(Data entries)
* * * * *

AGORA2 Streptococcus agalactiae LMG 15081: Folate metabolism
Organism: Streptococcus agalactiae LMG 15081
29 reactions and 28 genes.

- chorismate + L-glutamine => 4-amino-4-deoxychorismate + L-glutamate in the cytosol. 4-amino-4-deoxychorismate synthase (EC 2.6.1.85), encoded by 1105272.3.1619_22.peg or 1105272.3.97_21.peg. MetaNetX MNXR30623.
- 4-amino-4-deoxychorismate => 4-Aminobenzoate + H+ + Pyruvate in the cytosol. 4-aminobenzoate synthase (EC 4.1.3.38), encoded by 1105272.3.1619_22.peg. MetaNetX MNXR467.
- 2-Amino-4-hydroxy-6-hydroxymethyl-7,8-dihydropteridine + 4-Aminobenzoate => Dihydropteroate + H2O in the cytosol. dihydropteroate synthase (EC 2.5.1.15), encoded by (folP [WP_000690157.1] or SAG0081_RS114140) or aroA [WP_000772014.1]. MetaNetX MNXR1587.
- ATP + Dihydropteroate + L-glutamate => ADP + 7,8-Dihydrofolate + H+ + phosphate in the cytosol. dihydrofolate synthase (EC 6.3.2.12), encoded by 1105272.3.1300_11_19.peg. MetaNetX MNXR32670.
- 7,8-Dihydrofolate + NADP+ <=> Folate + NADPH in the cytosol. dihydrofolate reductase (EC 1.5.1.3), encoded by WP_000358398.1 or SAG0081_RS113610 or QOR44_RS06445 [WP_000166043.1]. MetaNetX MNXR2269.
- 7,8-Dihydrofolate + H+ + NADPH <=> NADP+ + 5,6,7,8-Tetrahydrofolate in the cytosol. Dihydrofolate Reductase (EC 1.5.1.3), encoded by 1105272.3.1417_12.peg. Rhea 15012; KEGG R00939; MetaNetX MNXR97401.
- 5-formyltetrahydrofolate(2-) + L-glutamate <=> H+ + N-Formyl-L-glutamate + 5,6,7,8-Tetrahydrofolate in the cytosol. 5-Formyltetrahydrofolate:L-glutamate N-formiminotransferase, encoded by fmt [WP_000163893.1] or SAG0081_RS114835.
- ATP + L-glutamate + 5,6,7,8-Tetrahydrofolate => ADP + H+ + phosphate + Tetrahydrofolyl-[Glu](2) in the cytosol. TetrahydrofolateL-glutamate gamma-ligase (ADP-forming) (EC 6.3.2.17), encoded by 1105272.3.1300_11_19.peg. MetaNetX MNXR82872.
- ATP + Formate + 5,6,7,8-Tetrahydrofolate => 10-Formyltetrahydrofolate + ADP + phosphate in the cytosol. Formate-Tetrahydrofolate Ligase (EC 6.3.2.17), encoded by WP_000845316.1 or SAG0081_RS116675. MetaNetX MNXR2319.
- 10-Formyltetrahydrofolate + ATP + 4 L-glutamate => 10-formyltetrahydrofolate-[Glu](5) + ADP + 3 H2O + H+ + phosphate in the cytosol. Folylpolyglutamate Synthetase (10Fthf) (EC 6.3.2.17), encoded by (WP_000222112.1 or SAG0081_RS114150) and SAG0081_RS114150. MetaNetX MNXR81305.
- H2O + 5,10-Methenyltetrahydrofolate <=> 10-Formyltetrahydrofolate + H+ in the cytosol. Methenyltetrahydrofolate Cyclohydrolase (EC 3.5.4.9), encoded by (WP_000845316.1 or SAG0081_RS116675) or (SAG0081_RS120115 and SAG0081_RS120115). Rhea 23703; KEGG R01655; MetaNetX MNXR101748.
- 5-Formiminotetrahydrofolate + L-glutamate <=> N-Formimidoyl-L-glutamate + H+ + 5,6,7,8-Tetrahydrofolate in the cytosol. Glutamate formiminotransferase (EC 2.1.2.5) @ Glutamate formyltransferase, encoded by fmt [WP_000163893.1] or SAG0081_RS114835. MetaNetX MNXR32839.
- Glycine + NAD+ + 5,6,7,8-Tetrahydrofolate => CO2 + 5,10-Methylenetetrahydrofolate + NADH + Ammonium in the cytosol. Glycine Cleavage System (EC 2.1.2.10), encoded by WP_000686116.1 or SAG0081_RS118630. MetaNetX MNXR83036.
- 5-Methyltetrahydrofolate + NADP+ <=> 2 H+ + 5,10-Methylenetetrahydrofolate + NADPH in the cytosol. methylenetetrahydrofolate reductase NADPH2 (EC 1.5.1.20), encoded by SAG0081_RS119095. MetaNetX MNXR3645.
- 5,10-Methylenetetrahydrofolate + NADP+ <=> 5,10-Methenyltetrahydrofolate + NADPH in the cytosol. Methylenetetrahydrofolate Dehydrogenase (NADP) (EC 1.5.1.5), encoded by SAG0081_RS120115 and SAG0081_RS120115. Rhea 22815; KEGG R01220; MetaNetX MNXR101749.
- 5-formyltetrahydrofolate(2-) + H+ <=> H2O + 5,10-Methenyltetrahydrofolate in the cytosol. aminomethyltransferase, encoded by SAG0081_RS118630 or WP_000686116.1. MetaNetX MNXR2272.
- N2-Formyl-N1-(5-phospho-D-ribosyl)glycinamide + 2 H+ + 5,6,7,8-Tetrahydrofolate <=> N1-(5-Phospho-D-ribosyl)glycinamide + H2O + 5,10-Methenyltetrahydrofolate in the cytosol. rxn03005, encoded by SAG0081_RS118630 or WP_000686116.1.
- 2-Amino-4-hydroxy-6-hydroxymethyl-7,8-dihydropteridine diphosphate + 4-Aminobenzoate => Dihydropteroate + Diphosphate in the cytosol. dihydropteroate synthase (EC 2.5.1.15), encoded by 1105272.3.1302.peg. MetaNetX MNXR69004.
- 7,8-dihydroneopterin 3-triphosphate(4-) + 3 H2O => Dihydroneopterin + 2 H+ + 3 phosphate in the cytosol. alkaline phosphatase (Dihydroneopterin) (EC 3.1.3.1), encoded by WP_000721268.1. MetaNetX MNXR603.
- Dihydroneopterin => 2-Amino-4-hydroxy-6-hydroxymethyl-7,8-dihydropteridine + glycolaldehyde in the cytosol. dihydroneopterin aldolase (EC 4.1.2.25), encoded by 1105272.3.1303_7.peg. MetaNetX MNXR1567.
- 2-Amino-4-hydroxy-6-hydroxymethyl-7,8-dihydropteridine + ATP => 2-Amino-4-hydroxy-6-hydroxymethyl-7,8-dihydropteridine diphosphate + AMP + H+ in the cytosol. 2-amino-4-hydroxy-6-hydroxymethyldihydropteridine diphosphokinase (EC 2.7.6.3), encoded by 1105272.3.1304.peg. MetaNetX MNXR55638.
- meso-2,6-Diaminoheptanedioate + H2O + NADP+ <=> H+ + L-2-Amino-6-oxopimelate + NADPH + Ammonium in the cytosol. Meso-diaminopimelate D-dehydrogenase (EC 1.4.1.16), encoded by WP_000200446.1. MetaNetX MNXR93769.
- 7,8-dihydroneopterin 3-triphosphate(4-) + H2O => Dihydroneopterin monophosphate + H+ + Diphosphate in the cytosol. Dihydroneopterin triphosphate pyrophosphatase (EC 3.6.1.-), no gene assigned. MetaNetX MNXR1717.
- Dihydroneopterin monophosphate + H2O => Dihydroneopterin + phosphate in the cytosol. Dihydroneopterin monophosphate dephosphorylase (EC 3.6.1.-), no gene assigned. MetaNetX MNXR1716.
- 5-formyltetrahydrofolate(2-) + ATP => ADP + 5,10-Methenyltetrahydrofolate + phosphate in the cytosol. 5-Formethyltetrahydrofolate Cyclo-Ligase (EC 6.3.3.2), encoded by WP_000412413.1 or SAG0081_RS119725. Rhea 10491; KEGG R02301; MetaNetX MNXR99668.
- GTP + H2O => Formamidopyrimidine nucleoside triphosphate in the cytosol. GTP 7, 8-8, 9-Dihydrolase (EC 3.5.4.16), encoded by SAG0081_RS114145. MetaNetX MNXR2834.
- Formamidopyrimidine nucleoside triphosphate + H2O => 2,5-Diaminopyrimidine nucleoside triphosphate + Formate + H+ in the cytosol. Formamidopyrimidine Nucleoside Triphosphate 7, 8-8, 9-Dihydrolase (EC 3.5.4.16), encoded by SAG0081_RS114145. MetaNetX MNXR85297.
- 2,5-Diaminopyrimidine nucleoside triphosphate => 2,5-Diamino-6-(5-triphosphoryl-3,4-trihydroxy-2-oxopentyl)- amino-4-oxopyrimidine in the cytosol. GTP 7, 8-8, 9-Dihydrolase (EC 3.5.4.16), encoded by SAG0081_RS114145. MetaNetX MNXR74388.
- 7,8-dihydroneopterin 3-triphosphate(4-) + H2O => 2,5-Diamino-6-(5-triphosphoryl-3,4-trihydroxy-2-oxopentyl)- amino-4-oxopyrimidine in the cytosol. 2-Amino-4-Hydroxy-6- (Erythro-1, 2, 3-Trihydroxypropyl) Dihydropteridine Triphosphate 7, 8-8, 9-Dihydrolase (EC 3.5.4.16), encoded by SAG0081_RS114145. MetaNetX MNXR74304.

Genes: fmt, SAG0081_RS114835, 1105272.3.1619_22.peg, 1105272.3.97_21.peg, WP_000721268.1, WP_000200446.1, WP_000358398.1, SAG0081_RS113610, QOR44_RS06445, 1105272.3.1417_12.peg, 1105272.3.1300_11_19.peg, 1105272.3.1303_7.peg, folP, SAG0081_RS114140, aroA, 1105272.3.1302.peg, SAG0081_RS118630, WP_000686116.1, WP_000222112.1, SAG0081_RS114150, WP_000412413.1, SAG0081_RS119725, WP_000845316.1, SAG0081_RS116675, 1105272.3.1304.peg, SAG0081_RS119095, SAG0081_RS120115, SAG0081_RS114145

* * * * *

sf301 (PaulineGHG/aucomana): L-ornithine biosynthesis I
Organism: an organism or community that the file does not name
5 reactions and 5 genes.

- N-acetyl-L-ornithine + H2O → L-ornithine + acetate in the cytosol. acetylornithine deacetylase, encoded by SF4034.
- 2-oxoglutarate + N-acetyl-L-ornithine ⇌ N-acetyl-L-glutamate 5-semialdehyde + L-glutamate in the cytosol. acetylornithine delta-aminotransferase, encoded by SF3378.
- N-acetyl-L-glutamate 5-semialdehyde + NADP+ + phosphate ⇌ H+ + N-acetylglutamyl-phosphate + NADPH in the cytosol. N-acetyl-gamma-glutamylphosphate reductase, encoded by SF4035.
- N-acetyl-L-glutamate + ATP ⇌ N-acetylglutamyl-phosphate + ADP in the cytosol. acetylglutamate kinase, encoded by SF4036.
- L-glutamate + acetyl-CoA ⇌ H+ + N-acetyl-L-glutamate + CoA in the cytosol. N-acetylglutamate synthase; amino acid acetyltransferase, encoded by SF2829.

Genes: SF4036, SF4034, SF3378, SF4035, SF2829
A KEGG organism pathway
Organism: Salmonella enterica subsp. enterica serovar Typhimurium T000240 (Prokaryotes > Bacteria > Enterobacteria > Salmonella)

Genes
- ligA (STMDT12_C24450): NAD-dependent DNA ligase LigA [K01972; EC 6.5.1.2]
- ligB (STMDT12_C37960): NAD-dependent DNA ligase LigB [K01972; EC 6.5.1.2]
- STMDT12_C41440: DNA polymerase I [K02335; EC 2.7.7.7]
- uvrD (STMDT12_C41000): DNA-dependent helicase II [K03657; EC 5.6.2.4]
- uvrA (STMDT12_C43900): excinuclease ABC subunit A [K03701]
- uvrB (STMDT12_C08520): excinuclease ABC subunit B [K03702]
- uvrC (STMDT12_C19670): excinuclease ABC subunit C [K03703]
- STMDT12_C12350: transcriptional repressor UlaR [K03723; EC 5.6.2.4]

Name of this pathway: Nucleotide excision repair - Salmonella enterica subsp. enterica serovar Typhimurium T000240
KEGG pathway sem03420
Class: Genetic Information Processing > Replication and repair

* * * * *

- [Task]
Retype the portion of the data above that starts on the line with "- L-glutamate +" and finishes on the line with "Class: Genetic Information", including both of those lines.

- [Task answer]
- L-glutamate + acetyl-CoA ⇌ H+ + N-acetyl-L-glutamate + CoA in the cytosol. N-acetylglutamate synthase; amino acid acetyltransferase, encoded by SF2829.

Genes: SF4036, SF4034, SF3378, SF4035, SF2829
A KEGG organism pathway
Organism: Salmonella enterica subsp. enterica serovar Typhimurium T000240 (Prokaryotes > Bacteria > Enterobacteria > Salmonella)

Genes
- ligA (STMDT12_C24450): NAD-dependent DNA ligase LigA [K01972; EC 6.5.1.2]
- ligB (STMDT12_C37960): NAD-dependent DNA ligase LigB [K01972; EC 6.5.1.2]
- STMDT12_C41440: DNA polymerase I [K02335; EC 2.7.7.7]
- uvrD (STMDT12_C41000): DNA-dependent helicase II [K03657; EC 5.6.2.4]
- uvrA (STMDT12_C43900): excinuclease ABC subunit A [K03701]
- uvrB (STMDT12_C08520): excinuclease ABC subunit B [K03702]
- uvrC (STMDT12_C19670): excinuclease ABC subunit C [K03703]
- STMDT12_C12350: transcriptional repressor UlaR [K03723; EC 5.6.2.4]

Name of this pathway: Nucleotide excision repair - Salmonella enterica subsp. enterica serovar Typhimurium T000240
KEGG pathway sem03420
Class: Genetic Information Processing > Replication and repair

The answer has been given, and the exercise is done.